2. Raw-Einbettung möglich
Dass man Raw-Dateien direkt im Publisher platzieren (und direkt dort auch optimieren) kann, ist eine Premiere. Das kann nicht einmal Adobes InDesign. In Affinity Photo lassen sich jetzt Raws einbetten oder verlinken.
Anders als in Version 1 ist die Raw-Entwicklung also nicht mehr destruktiv. Man kann jederzeit mit einem Doppelklick wieder in die Develop-Persona gehen und die Raw-Entwicklung anpassen. Das gab es so bisher nur bei Photoshop. Außerdem kann man innerhalb der Develop-Persona auch alle anderen Ebenen sehen – etwas, worum ich bei Adobe seit der Einführung des »Camera Raw-Filters« bet(t)e(le).
PS: Tatsächlich scheint Serif einen der Hauptkritikpunkte des Affinity Photo-Raw-Konverters verbessert zu haben: Das Aufhellen der Schatten wirkt inzwischen gar nicht mehr so gruselig wie in der Vorversion.
3. Live- und Montage-Masken
Noch eine solche Funktion, die ich gern in Photoshop sehen würde. Denn in Camera Raw und Lightroom Classic gibt es diese Live-Masken bereits: basierend auf Luminanz und Farbe. In Affinity Photo steht beides nun in der »Ebenen«-Palette zur Verfügung.

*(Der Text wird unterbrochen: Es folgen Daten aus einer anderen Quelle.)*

Organism: Homo sapiens
Source: Enrichr library LINCS L1000 Chem Pert
Set type: genes differentially expressed after treatment with a drug or compound
Resource: https://clue.io/

Up-regulated or higher (26):
AKR1C3, AQP3, BEX1, CD55, H1-2, MAMLD1, MMP7, MYBL1, NTS, PEG10, PLAC8, PNMA2, RGS2, RPL27A, RPS11, RRAS2, SCD, SLC1A3, SLPI, SPON1, TFRC, TMSB15A, TUBA4A, TUBB2A, UCHL1,
XIST

Down-regulated or lower (46):
- DUSP4 (dual specificity phosphatase 4)
- SCNN1A (sodium channel epithelial 1 subunit alpha)
- ZFP36L1 (ZFP36 like 1 zinc finger CCCH-type)
- SPAG4 (sperm associated antigen 4)
- ACAT1 (acetyl-CoA acetyltransferase 1)
- MMP9 (matrix metallopeptidase 9)
- SFRP4 (secreted frizzled related protein 4)
- DKK3 (dickkopf Wnt signaling pathway inhibitor 3)
- TBX2 (T-box transcription factor 2)
- DACT1 (dishevelled binding antagonist of beta catenin 1)
- CTSZ (cathepsin Z)
- WT1 (WT1 transcription factor)
- CD81 (CD81 molecule)
- MRPS2 (mitochondrial ribosomal protein S2)
- IGFBP4 (insulin like growth factor binding protein 4)
- TGFBR2 (transforming growth factor beta receptor 2)
- ITGA6 (integrin subunit alpha 6)
- CHIC2 (cysteine rich hydrophobic domain 2)
- FLRT2 (fibronectin leucine rich transmembrane protein 2)
- KDM5D (lysine demethylase 5D)
- IGHD (immunoglobulin heavy constant delta)
- FAS (Fas cell surface death receptor)
- RPS4Y1 (ribosomal protein S4 Y-linked 1)
- SIRT3 (sirtuin 3)
- KRT6A (keratin 6A)
- PDGFC (platelet derived growth factor C)
- CCN1 (cellular communication network factor 1)
- HLA-DPA1 (major histocompatibility complex, class II, DP alpha 1)
- MID1IP1 (MID1 interacting protein 1)
- AEBP1 (AE binding protein 1)
- CD93 (CD93 molecule)
- TLR4 (toll like receptor 4)
- MAF (MAF bZIP transcription factor)
- TCF21 (transcription factor 21)
- ID3 (inhibitor of DNA binding 3)
- CD9 (CD9 molecule)
- ALDH1A3 (aldehyde dehydrogenase 1 family member A3)
- EIF1AY (eukaryotic translation initiation factor 1A Y-linked)
- OGN (osteoglycin)
- PTN (pleiotrophin)
- ANXA3 (annexin A3)
- GNAI1 (G protein subunit alpha i1)
- F13A1 (coagulation factor XIII A chain)
- SPP1 (secreted phosphoprotein 1)
- DDX10 (DEAD-box helicase 10)
- LAMB1 (laminin subunit beta 1)

Gene list: LJP006 SKBR3 3H-AS-605240-0.12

Zusätzlich gibt es eine Bandpass-Option, mit der man im Prinzip Kanten-/Flächenmasken erzeugen kann. Und alles ist live – passt sich also dem Bild darunter an und kann jederzeit verändert werden.

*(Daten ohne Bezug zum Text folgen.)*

# CPC006 HA1E 24H-BRD-K68548958-20.0

Organism: Homo sapiens
Source: Enrichr library LINCS L1000 Chem Pert
Set type: genes differentially expressed after treatment with a drug or compound
Resource: https://clue.io/

Up-regulated or higher (287):
KLK3, SERPINA6, JAK3, ABCA1, NPY, IER3, MELK, ATP2B2, SYTL2, DICER1, NPEPL1, DDX31, FAM234B, CPOX, OTOF, ENDOU, HDAC6, ABI2, CD93, ITM2B, RPA1, CALU, TAF4, PDLIM4, RFC5,
NRXN3, OGFOD1, CEP104, PODNL1, FN1, ITGB3, KDM4A, MTMR4, LYST, INHBE, CD44, KERA, ABAT, PTPRF, PLCB3, LDLRAP1, KHDRBS1, LAMA1, BSPRY, UBAP2L, PTMA, HTR3A, AQP1, ARSD, SFN,
HAVCR1, NRXN2, MAP4, NPAS1, VAMP2, ATP2B3, VAMP4, ZNF586, HUNK, ARHGAP33, IL12A, FNBP1, ATP5MJ, ZWINT, FBXO9, CFH, KLHL26, MPP3, IL17RC, UBE2C, SERPINB13, FGFR3, PATJ, IGSF9B, HSPH1,
REEP4, SUMO2, KIF18B, TGM2, AFF1, NBR1, KRT16, EPHX2, OLFML2B, HEMK1, INVS, LILRA2, MT1G, IPO7, APEH, RNF34, KPNB1, ALDH3A1, NREP, A4GALT, ZBTB24, FERMT2, HLA-DRA, UTP14A, OR7C1,
IFT81, FOXC2, NR4A3, C11orf71, SYNRG, TBC1D1, NOX1, RBM8A, CTSE, ZXDB, AMPH, ADAMTS7, LOC100508797, PPP1R7, BARX1, ITGB4, BMP4, EIF2S1, NR4A2, PRDM5, HOXB8, RAD50, TCF12, KCND3, IKZF1,
PGGT1B, SLC30A3, TMEM230, TJAP1, TCP10L3, TAOK1, ITPK1, IFIT2, PRC1, ABCA2, CAST, RPL18, NR4A1, LIMCH1, NABP1, TLL2, PGAM1, CCR9, PRAMEF11, CCDC59, CDC14B, BTF3P11, PMEPA1, GTF2E2, ABHD6,
NPTX1, SMYD3, MTMR7, POU4F2, DCSTAMP, CA12, DTNA, IQCH, MLNR, ZXDC, GAL, AOX1, ENPP1, PNMA2, SIGLEC8, ABCD3, MACF1, ACAA2, AKAP8L, ZNF365, IGFBP1, PKLR, ADCYAP1, PRPF18, ZFAND5,
RREB1, MCFD2, EPAS1, PFDN6, TRPM3, WFDC8, PPP2R3B, TRAM2, TFAP2A, PPP3CA, KCNA2, TAPBPL, DPM2, SFI1, REEP5, PTK2B, GAPDH, HSP90B1, APMAP, IGHM, NPM1, TADA3, KCNA10, POU3F2, MDN1,
ZNF407, WNT6, IFNA16, ITGA2B, EIF1AX, CEP76, WASHC3, MAP2K2, NR2E3, NPTN, TBC1D9, KIAA0319, CPD, CYTH1, CD4, AURKA, DTNB, CA4, CRYGB, LMO4, PTPRC, EED, GPR22, NPAS2, PSG3,
CLIP1, EFCAB11, UCP3, MAB21L1, PPP2R5C, EN1, RASA3, IDS, IL16, LOC145678, PRCP, BRD3OS, ZNF492, LAMP2, AHCYL2, MPZL1, COCH, ALG12, MTERF4, HSPG2, FGF14, CLCNKB, GUCA1A, NPHP4, PHGDH,
PBX1, H2BC8, SULT1E1, DVL1, AP1S1, PLXNB2, KRT19P2, IMPG2, PPP2R5B, ZNF783, SUV39H1, PNP, IL25, ITCH, NCR3, ANKRD10, LRTM1, KHSRP, TM4SF1, LILRB3, FKBP1A, TAF6, OR7A5, CAPG, KCNQ2,
FZD8, CPNE6, PPP1CA, MEIS3P1, FECH, ARHGAP35, TIMP3, LHX1, LOXL2, LOX, TCTN3, HUS1

Down-regulated or lower (200):
SLC35B1, ADCY2, TJP1, PRKACA, CEP97, CLINT1, DUSP22, DHX29, NT5DC2, BFAR, CALM3, FAM163A, MIR9-1HG, GOLPH3L, PVRIG, ODAD2, ASIC3, GZMK, ASGR2, CACYBP, CROCC, DNAH3, KDSR, ALDH3B1, USP14,
DHRS2, BIRC2, DOK4, ADGRF5, CD40, AP3D1, TSPAN3, CHST10, ANK3, CMA1, EIF3M, NFKB2, EMC9, PPP1R17, CD4, AKAP10, MPC1, CDS2, BCHE, DCK, PRR5, CALM1, TIGAR, DIAPH2-AS1, EVA1B,
COPB2, TLE1, ALDH6A1, ESS2, THAP11, LYRM1, FLT1, ARHGEF2, HDAC2, CDK19, PHKG2, SKP1, ILRUN, ARMC9, CLDN18, CDC34, CDX4, ITGAE, BLOC1S1, CD300A, BABAM2, EPS8L2, GRB10, HOMER3, EGOT,
ARHGAP35, ST3GAL5, BID, CTNND1, RAB27A, ADCY3, FGFR1, DDR1, C9, CCL18, CDC25A, ATOX1, H2BC8, MAP3K4, SLC2A6, WIPI1, GUK1, RFNG, PLA2G15, DOCK9, HEBP1, CYB5B, ARPP19, CMAHP, UBE3C,
DSCR4, SESN1, CCR10, AHCYL1, APOC4, TNFRSF21, DYNLL1, ZMYM2, EXOC7, CHUK, DDX17, CYB5R4, EGFR, RPP38, TARBP1, NUP133, ELAVL4, APOOL, HPRT1, REX1BD, DHRS12, PACSIN3, ATF7IP, EDDM3B, TMEM259,
ELK1, CD164, GPATCH8, AKT3, GAB2, GNL3L, FNDC4, CD28, AP4E1, BLNK, GNA11, ASAP3, RAP1GAP, AKAP1, CAMKK2, FKBP4, DHX34, ATXN7L1, GALR3, APBB2, CCNA1, DNAJC9, COLGALT2, ESPL1, GET1,
HACD3, AKR1C1, CADM4, BUB1, ASCC3, PSME1, CACTIN, FXR1, EXT2, CRYAB, CTTN, ANPEP, ELOVL6, DNM3, DOK2, PSMD9, BCL7B, C2, ATP6V0A2, CYP1A1, C14orf93, HDGFL3, H2AX, DLK2, CPS1,
GRN, ABHD5, AIMP2, F3, APC2, ACTB, MNAT1, DBH, QTMAN, CPS1-IT1, CDK2, FBXW10B, KIT, CARD10, RFX5, SDHAF3, PTPRK, ATP8A1, EPRS1, SUGCT, NIBAN1, HESX1, DAG1, ACVR1, CLEC4M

Die ebenfalls neue Montage-Maske ist ein Container, innerhalb dessen man Masken mit logischen Operationen kombinieren kann (Hinzufügen, Subtrahieren, Überlappen und Xor).
4. Live-Gitterverzerrung und Versetzen-Filter
In Version 1 gab es die Gitterverzerrung nur als destruktiv anzuwendendes Werkzeug. Jetzt steht sie auch als Live-Filter-Ebene zur Verfügung. Das ermöglicht Mock-ups, wie sie zuvor nur in Photoshop (über Smartobjekte) möglich waren. Beispielsweise lässt sich damit eine Ebene an eine gewellte Oberfläche anpassen. Tauscht man die Ebene gegen ein anderes Foto aus, passt die Gitterverzerrung dieses automatisch an.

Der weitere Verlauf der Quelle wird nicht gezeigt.